The route up to Red Book Point from the east side of the Calicos with the least amount of difficult climbing and navigation. Worth getting to know first to later use as a descent from another route from the east side.

. . (the print guidebook by Courtney Purcell mentions a "Southeast Ridge" route. We're not sure where that goes, but perhaps it's a variation on this route).

route: Exit left from the SE gully - somewhere around (N36.1555 W115.4319) - and scramble up steeper roughly WSW toward the summit ridge. Soon with a zag to the right, then a steeper zig up left (sustained class 4 or 5). After about 200 feet - somewhere around (N36.1552 W115.4325) - aim more right (NNW) toward the summit - [ see Photo ] - with some navigation over and around various gaps and shelves, and one or two low class 5 climbing sections to get there.

descent: Return the same way.

warning: Many loose rocks and weak breakable hand- and foot-holds on and around this route - (even when the rock plenty dry). The rock becomes especially weak for a couple of days after significant rain or snow, so holds are even more likely to break off.

Location Suggest change

. . (Might help to find "rbp" on the map).

From Calico Basin the idea is to start up the wide gully toward the Middle Pass, then exit left up to the summit ridge ...
From Assisi Rd parking (N36.1495 W115.4199) : Hike NW 0.4 mile (toward the big lower SE ridge of Red Book Point) on rough gravel road to some picnic tables, then NNW 0.3 mile going right along the base of the ridge to the base of a wide gully (N36.1540 W115.4260)
. . (this point could also be reached by going 0.4 mile WSW from Sandstone Rd parking).

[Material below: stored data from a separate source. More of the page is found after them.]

  4'-Hydroxyacetophenone <=> 4-Hydroxyphenyl acetate. 4'-Hydroxyacetophenone + NADPH + H+ + Oxygen <=> 4-Hydroxyphenyl acetate + NADP+ + H2O (R06892, EC 1.14.13.84). Catalysed by 4-hydroxyacetophenone monooxygenase: SOM08_20195.
  1-Methylnaphthalene <=> cis-1,2-Dihydroxy-1,2-dihydro-8-methylnaphthalene. 1-Methylnaphthalene + Oxygen + NADH + H+ <=> cis-1,2-Dihydroxy-1,2-dihydro-8-methylnaphthalene + NAD+ (R06909, EC 1.14.12.12). Catalysed by naphthalene 1,2-dioxygenase ferredoxin component: SOM08_19175.
  1-Hydroxymethylnaphthalene <=> 1-Naphthaldehyde. 1-Hydroxymethylnaphthalene + NAD+ <=> 1-Naphthaldehyde + NADH + H+ (R06917, EC 1.1.1.1). Catalysed by S-(hydroxymethyl)glutathione dehydrogenase / alcohol dehydrogenase: SOM08_16265; alcohol dehydrogenase, propanol-preferring: SOM08_03305.
  (2-Naphthyl)methanol <=> 2-Naphthaldehyde. (2-Naphthyl)methanol + NAD+ <=> 2-Naphthaldehyde + NADH + H+ (R06927, EC 1.1.1.1). Catalysed by S-(hydroxymethyl)glutathione dehydrogenase / alcohol dehydrogenase: SOM08_16265; alcohol dehydrogenase, propanol-preferring: SOM08_03305.
  (2-Naphthyl)methanol <=> cis-1,2-Dihydroxy-1,2-dihydro-7-hydroxymethylnaphthalene. (2-Naphthyl)methanol + Oxygen + NADH + H+ <=> cis-1,2-Dihydroxy-1,2-dihydro-7-hydroxymethylnaphthalene + NAD+ (R06930, EC 1.14.12.12). Catalysed by naphthalene 1,2-dioxygenase ferredoxin component: SOM08_19175.
  2-Methylnaphthalene <=> cis-1,2-Dihydroxy-1,2-dihydro-7-methylnaphthalene. 2-Methylnaphthalene + Oxygen + NADH + H+ <=> cis-1,2-Dihydroxy-1,2-dihydro-7-methylnaphthalene + NAD+ (R06937, EC 1.14.12.12). Catalysed by naphthalene 1,2-dioxygenase ferredoxin component: SOM08_19175.
  2-Phenylacetamide <=> Phenylacetic acid. 2-Phenylacetamide + H2O <=> Phenylacetic acid + Ammonia (R02540, EC 3.5.1.4). Catalysed by amidase: SOM08_00160, SOM08_03370, SOM08_08110.
  (S)-Mandelate <=> alpha-Oxo-benzeneacetic acid. (S)-Mandelate + FMN <=> alpha-Oxo-benzeneacetic acid + Reduced FMN (R07664, EC 1.1.99.31). Catalysed by (S)-mandelate dehydrogenase: SOM08_21510.
  beta-1,2,3,4,5,6-Hexachlorocyclohexane <=> beta-2,3,4,5,6-Pentachlorocyclohexanol. beta-1,2,3,4,5,6-Hexachlorocyclohexane + H2O <=> beta-2,3,4,5,6-Pentachlorocyclohexanol + Hydrochloric acid (R07669, EC 3.8.1.5). Catalysed by haloalkane dehalogenase: tadA.
  beta-2,3,4,5,6-Pentachlorocyclohexanol <=> beta-2,3,5,6-Tetrachloro-1,4-cyclohexanediol. beta-2,3,4,5,6-Pentachlorocyclohexanol + H2O <=> beta-2,3,5,6-Tetrachloro-1,4-cyclohexanediol + Hydrochloric acid (R07670, EC 3.8.1.5). Catalysed by haloalkane dehalogenase: tadA.
  Anthracene <=> Anthracene-cis-1,2-dihydrodiol. Anthracene + Oxygen + NADH + H+ <=> Anthracene-cis-1,2-dihydrodiol + NAD+ (R07704, EC 1.14.12.12). Catalysed by naphthalene 1,2-dioxygenase ferredoxin component: SOM08_19175.
  Nitrobenzene <=> Catechol. Nitrobenzene + Oxygen + NADH + H+ <=> Catechol + Nitrite + NAD+ (R07706, EC 1.14.12.23). Catalysed by naphthalene 1,2-dioxygenase ferredoxin component: SOM08_19175.
  Benzamide <=> Benzoate. Benzamide + H2O <=> Benzoate + Ammonia (R05590, EC 3.5.1.4). Catalysed by amidase: SOM08_00160, SOM08_03370, SOM08_08110.
  Trinitrotoluene <=> 4-Hydroxylamino-2,6-dinitrotoluene. Trinitrotoluene + 2 NADPH + 2 H+ <=> 4-Hydroxylamino-2,6-dinitrotoluene + 2 NADP+ + H2O (R08014, EC 1.-.-.-). Catalysed by N-ethylmaleimide reductase: SOM08_12100.
  Trinitrotoluene <=> 4-Hydroxylamino-2,6-dinitrotoluene. Trinitrotoluene + 2 NADH + 2 H+ <=> 4-Hydroxylamino-2,6-dinitrotoluene + 2 NAD+ + H2O (R08017, EC 1.-.-.-). Catalysed by N-ethylmaleimide reductase: SOM08_12100.
  Trinitrotoluene <=> 2-Hydroxylamino-4,6-dinitrotoluene. Trinitrotoluene + 2 NADH + 2 H+ <=> 2-Hydroxylamino-4,6-dinitrotoluene + 2 NAD+ + H2O (R08042, EC 1.-.-.-). Catalysed by N-ethylmaleimide reductase: SOM08_12100.
  Links (R)-(+)-Citronellal and Citronellate. (R)-(+)-Citronellal + NAD+ + H2O <=> Citronellate + NADH + H+ (R08087, EC 1.2.1.-). Catalysed by citronellol/citronellal dehydrogenase: SOM08_17935.
  Citronellyl-CoA <=> Geranoyl-CoA. Citronellyl-CoA + Acceptor <=> Geranoyl-CoA + Reduced acceptor (R08089, EC 1.3.99.-). Catalysed by citronellyl-CoA dehydrogenase: SOM08_17925.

The central gully starts narrow and steep, so likely better at first to scramble up right (NNW) onto slabs above its right side and scramble up on those (roughly West) for about 350 feet, then traverse left into the central gully and scramble up that, at first West then curves WNW for a total of about 0.4 mile -- keep looking up left to try to see the highest point on the ridge above. Somewhere around (N36.1555 W115.4319), exit the gully left into the steeper climbing.

Protection Suggest change

No fixed hardware for anchor or intermediate protection.

Protection for trad leading is unknown.